YOUR GOAL
Please take the records that follow and repeat exactly the lines starting with the line with "Parent terms: is" and going on through the line with "2. Citrate <=>".

Records from a dataset
▼
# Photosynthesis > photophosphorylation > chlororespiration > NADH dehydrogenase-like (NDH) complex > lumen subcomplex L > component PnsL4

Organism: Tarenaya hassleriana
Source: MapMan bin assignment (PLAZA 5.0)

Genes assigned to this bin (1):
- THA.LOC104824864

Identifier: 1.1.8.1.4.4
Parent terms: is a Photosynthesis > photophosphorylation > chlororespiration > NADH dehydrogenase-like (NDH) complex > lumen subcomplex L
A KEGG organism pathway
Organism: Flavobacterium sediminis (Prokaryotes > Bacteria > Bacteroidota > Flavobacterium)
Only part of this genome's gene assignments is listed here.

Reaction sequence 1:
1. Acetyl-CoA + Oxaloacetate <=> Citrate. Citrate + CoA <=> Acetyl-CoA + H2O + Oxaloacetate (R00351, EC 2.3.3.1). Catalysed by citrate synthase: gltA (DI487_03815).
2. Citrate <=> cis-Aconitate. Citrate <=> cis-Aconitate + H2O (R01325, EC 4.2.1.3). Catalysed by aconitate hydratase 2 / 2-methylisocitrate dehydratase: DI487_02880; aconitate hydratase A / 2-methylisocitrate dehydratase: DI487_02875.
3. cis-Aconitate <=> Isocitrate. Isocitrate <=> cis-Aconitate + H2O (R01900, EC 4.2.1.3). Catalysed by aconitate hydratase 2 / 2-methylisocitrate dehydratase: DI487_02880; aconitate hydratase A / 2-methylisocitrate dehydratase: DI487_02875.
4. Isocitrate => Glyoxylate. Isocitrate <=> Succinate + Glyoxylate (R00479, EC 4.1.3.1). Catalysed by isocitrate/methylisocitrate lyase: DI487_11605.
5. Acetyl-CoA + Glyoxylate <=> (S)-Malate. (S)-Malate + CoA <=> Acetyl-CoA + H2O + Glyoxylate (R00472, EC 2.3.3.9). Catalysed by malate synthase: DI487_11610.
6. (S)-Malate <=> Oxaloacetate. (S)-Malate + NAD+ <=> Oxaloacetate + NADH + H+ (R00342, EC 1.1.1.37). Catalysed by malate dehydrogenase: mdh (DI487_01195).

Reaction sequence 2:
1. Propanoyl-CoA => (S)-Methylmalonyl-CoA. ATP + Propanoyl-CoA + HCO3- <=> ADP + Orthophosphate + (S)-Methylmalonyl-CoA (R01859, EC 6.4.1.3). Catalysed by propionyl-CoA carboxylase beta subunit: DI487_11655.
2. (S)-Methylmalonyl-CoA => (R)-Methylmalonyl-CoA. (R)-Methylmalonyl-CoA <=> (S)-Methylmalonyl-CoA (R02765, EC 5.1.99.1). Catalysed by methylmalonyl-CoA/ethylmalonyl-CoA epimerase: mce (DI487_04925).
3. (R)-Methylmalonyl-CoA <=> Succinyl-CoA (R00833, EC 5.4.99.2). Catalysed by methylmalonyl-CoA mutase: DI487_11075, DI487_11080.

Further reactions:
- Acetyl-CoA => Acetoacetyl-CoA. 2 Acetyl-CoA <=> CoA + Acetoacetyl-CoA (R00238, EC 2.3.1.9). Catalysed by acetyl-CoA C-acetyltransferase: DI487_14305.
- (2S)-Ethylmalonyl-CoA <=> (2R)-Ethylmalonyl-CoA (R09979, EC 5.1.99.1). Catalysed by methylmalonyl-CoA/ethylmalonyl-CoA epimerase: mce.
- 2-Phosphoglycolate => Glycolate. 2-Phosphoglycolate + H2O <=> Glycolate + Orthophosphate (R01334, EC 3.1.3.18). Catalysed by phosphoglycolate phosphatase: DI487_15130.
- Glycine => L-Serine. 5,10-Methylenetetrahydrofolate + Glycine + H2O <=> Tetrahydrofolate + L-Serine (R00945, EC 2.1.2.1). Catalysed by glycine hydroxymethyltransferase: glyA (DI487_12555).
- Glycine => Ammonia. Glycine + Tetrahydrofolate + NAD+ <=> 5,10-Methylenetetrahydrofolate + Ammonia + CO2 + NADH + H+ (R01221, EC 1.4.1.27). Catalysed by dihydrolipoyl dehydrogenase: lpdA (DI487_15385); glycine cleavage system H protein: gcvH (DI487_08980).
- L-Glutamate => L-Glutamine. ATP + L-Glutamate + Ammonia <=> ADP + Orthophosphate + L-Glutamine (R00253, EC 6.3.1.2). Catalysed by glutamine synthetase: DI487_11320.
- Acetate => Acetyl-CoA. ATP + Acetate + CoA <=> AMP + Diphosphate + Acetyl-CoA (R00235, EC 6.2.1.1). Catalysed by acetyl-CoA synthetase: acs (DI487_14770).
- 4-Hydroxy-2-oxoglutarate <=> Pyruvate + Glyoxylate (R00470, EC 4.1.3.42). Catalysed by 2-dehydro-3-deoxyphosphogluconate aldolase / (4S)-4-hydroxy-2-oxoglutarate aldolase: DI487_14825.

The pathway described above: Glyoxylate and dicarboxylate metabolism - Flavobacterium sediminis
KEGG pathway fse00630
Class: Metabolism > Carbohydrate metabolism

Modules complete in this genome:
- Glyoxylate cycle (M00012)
▲
OUTPUT BELOW
Parent terms: is a Photosynthesis > photophosphorylation > chlororespiration > NADH dehydrogenase-like (NDH) complex > lumen subcomplex L
A KEGG organism pathway
Organism: Flavobacterium sediminis (Prokaryotes > Bacteria > Bacteroidota > Flavobacterium)
Only part of this genome's gene assignments is listed here.

Reaction sequence 1:
1. Acetyl-CoA + Oxaloacetate <=> Citrate. Citrate + CoA <=> Acetyl-CoA + H2O + Oxaloacetate (R00351, EC 2.3.3.1). Catalysed by citrate synthase: gltA (DI487_03815).
2. Citrate <=> cis-Aconitate. Citrate <=> cis-Aconitate + H2O (R01325, EC 4.2.1.3). Catalysed by aconitate hydratase 2 / 2-methylisocitrate dehydratase: DI487_02880; aconitate hydratase A / 2-methylisocitrate dehydratase: DI487_02875.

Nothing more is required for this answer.